__Prompt__: Retype word for word the lines of the data below, from the first to the one bearing "- ATP + GTP", with that one included.

__Dataset records__:
Cofactor and Prosthetic Group Metabolism in an organism or community that the file does not name
Subsystem of Mergem of Model Exported from COBRA Toolbox translated to bigg (mergem v1.1.0) (felipeg210303/GEMcompare), a genome-scale metabolic model of an organism or community that the file does not name. It holds 9 reactions.
The model file names no subsystems; reactions are grouped by the subsystem or pathway that their identifiers have in BiGG, VMH, KEGG or MetaCyc.

- Nicotinate D-ribonucleoside + Phosphate <-> Nicotinate + Alpha-D-Ribose 1-phosphate in the cytoplasm. Purine nucleoside phosphorylase (EC 2.4.2.1), no gene assigned.
- ATP + GTP -> AMP + Guanosine 3-diphosphate 5-triphosphate + H+ in the cytoplasm. GTP diphosphokinase (EC 2.7.6.5), no gene assigned.
- 1,4-Dihydroxy-2-naphthoate + All-trans-Heptaprenyl diphosphate -> 2 Demethylmenaquinone 7 + CO2 + H+ + Diphosphate in the cytoplasm. 1 4-dihydroxy-2-naphthoate octaprenyltransferase, no gene assigned.
- H2O + O-Phospho-4-hydroxy-L-threonine -> 4-Hydroxy-L-threonine + Phosphate in the cytoplasm. 4-Hydroxy-L-threonine synthase, no gene assigned.
- ATP + Lipoate -> Lipoyl-AMP + Diphosphate in the cytoplasm. Lipoate-ATP adenylate transferase, no gene assigned.
- 2-Amino-4-hydroxy-6-(erythro-1,2,3-trihydroxypropyl)dihydropteridine triphosphate + 3 H2O -> Dihydroneopterin + 2 H+ + 3 Phosphate in the cytoplasm. Alkaline phosphatase  Dihydroneopterin, no gene assigned.
- 6-hydroxymethyl dihydropterin + ATP -> 6-hydroxymethyl-dihydropterin pyrophosphate + AMP + H+ in the cytoplasm. 6-hydroxymethyl-dihydropterin pyrophosphokinase, no gene assigned.
- H2O + Thiamin -> 4-Amino-5-hydroxymethyl-2-methylpyrimidine + 4-Methyl-5-(2-hydroxyethyl)-thiazole + H+ in the cytoplasm. Thiaminase, no gene assigned.
- ATP + Dephospho-CoA -> ADP + Coenzyme A + H+ in the cytoplasm. Dephospho-CoA kinase, no gene assigned.
Pathway: Photosynthesis - Psychrobacillus sp. L4
KEGG pathway psyu00195
Organism: Psychrobacillus sp. L4
Only part of this genome's gene assignments is listed here.
Class: Metabolism > Energy metabolism

[Genes]
  atpA (ACEPXG_03360): F-type H+/Na+-transporting ATPase subunit alpha [K02111; EC 7.1.2.2, 7.2.2.1]
57. MAR00426, EC 3.1.2.2
   (4Z,7Z,10Z,13Z,16Z)-docosapentaenoyl-CoA + H2O -> (4Z,7Z,10Z,13Z,16Z)-DPA + CoA + H+  (cytosol)
   Genes: ACOT7 or ACOT2 or BAAT or ACOT4 or ACOT1 or ACOT6 Closed in the default model.

58. MAR00430, EC 3.1.2.2
   (11Z,14Z)-eicosadienoyl-CoA + H2O -> (11Z,14Z)-eicosadienoic acid + CoA + H+  (cytosol)
   Genes: ACOT7 or ACOT2 or BAAT or ACOT4 or ACOT1 or ACOT6 Closed in the default model.

59. MAR00434, EC 3.1.2.2
   (13Z,16Z)-docosadienoyl-CoA + H2O -> (13Z,16Z)-docosadienoic acid + CoA + H+  (cytosol)
   Genes: ACOT7 or ACOT2 or BAAT or ACOT4 or ACOT1 or ACOT6 Closed in the default model.

60. MAR00438, EC 3.1.2.2
   10,13,16-docosatrienoyl-CoA + H2O -> 10,13,16-docosatriynoic acid + CoA + H+  (cytosol)
   Genes: ACOT7 or ACOT2 or BAAT or ACOT4 or ACOT1 or ACOT6 Closed in the default model.

61. MAR03475, EC 3.1.2.27
   acetyl-CoA + H2O -> acetate + CoA + H+  (peroxisome)
   Genes: ACOT8
   Evidence: PMID 10092594, 16756494

62. MAR03477
   formyl-CoA + H2O -> CoA + formate + H+  (cytosol)
   Evidence: PMID 9166898

Genes: ACOT7, ACOT2, ACOT9, BAAT, ACOT4, ACOT1, ACOT6, ACOT8
Pathway: Bacterial secretion system - Brevundimonas sp. 'scallop'
KEGG pathway bres03070
Organism: Brevundimonas sp. 'scallop' (Prokaryotes > Bacteria > Alphaproteobacteria > Brevundimonas)
Class: Environmental Information Processing > Membrane transport

[Genes]
* E4341_06555: type I secretion protein TolC [K12340]
* gspD (E4341_08115): type II secretion system protein GspD [K02453]
* E4341_08110: general secretion pathway protein [K02452]
* gspF (E4341_08125): type II secretion system protein GspF [K02455]
* gspG (E4341_08130): type II secretion system protein GspG [K02456]
* gspH (E4341_08135): type II secretion system protein GspH [K02457]
* gspI (E4341_08140): type II secretion system protein GspI [K02458]
* gspJ (E4341_08145): type II secretion system protein GspJ [K02459]
* E4341_08150: general secretion pathway protein GspK [K02460]
* E4341_08155: hypothetical protein [K02461]
* E4341_08160: type II secretion system protein M [K02462]
* gspE (E4341_08120): type II secretion system protein GspE [K02454; EC 7.4.2.8]
* secD (E4341_09890): protein translocase subunit SecD [K03072]
* secF (E4341_09885): protein translocase subunit SecF [K03074]
* secE (E4341_06855): preprotein translocase subunit SecE [K03073]
* secG (E4341_08770): preprotein translocase subunit SecG [K03075]
* secY (E4341_10565): preprotein translocase subunit SecY [K03076]
* yajC (E4341_09895): preprotein translocase subunit YajC [K03210]
* yidC (E4341_01165): membrane protein insertase YidC [K03217]
* secA (E4341_01870): preprotein translocase subunit SecA [K03070; EC 7.4.2.8]
* ftsY (E4341_00385): signal recognition particle-docking protein FtsY [K03110]
* secB (E4341_01915): protein-export chaperone SecB [K03071]
* E4341_00490: signal recognition particle protein [K03106; EC 3.6.5.4]
* E4341_09120: twin-arginine translocase TatA/TatE family subunit [K03116]
* tatB (E4341_09115): twin-arginine translocase subunit TatB [K03117]
* tatC (E4341_09110): twin-arginine translocase subunit TatC [K03118]
Thiamine metabolism in Pseudomonas aeruginosa PAO1
Subsystem of Pseudomonas_aeruginosa_PAO1_SEED_model (cdanielmachado/carveme_paper), a genome-scale metabolic model of Pseudomonas aeruginosa PAO1. It holds 6 reactions and 5 genes.
The model file names no subsystems; reactions are grouped by the subsystem or pathway that their identifiers have in BiGG, VMH, KEGG or MetaCyc.

reaction | equation | compartment | EC | gene rule | PMID
ATP:4-amino-5-hydroxymethyl-2-methylpyrimidine 5-phosphotransferase | ATP + Toxopyrimidine ⇌ ADP + H+ + 4-Amino-5-phosphomethyl-2-methylpyrimidine | cytosol_0 | 2.7.1.49 | thiD [PA3975] | -
ATP:4-amino-2-methyl-5-phosphomethylpyrimidine phosphotransferase | ATP + H+ + 4-Amino-5-phosphomethyl-2-methylpyrimidine ⇌ ADP + 4-Amino-2-methyl-5-diphosphomethylpyrimidine | cytosol_0 | 2.7.4.7 | thiD [PA3975] or thiD [NP_252664.1] | -
2 methyl 4 amino 5 hydroxymethylpyrimidine diphosphate 4 methyl 5 2 phosphoethyl thiazole 2 methyl 4 aminopyridine 5 methenyltransferase | 4-Methyl-5--2-phosphoethyl-thiazole + 4-Amino-2-methyl-5-diphosphomethylpyrimidine ⇌ PPi + Thiamine phosphate | cytosol_0 | 2.5.1.3 | thiE [PA3976] | -
ATP:thiamin-phosphate phosphotransferase | ATP + H+ + Thiamine phosphate ⇌ ADP + TPP | cytosol_0 | 2.7.4.16 | thiL [PA4051] | -
glycine oxidase | Glycine → 3 H+ + Iminoglycine | cytosol_0 | 1.4.3.19 | PA4548 | -
1-Deoxy-D-xylulose-5-phosphate pyruvate-lyase (carboxylating) | Pyruvate + H+ + Glyceraldehyde3-phosphate → CO2 + 1-deoxy-D-xylulose5-phosphate | cytosol_0 | 2.2.1.7 | dxs [PA4044] or dxs [NP_252733.1] | -

Genes: thiE, thiD, PA4548, dxs, thiL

__Solution to the problem__:
Cofactor and Prosthetic Group Metabolism in an organism or community that the file does not name
Subsystem of Mergem of Model Exported from COBRA Toolbox translated to bigg (mergem v1.1.0) (felipeg210303/GEMcompare), a genome-scale metabolic model of an organism or community that the file does not name. It holds 9 reactions.
The model file names no subsystems; reactions are grouped by the subsystem or pathway that their identifiers have in BiGG, VMH, KEGG or MetaCyc.

- Nicotinate D-ribonucleoside + Phosphate <-> Nicotinate + Alpha-D-Ribose 1-phosphate in the cytoplasm. Purine nucleoside phosphorylase (EC 2.4.2.1), no gene assigned.
- ATP + GTP -> AMP + Guanosine 3-diphosphate 5-triphosphate + H+ in the cytoplasm. GTP diphosphokinase (EC 2.7.6.5), no gene assigned.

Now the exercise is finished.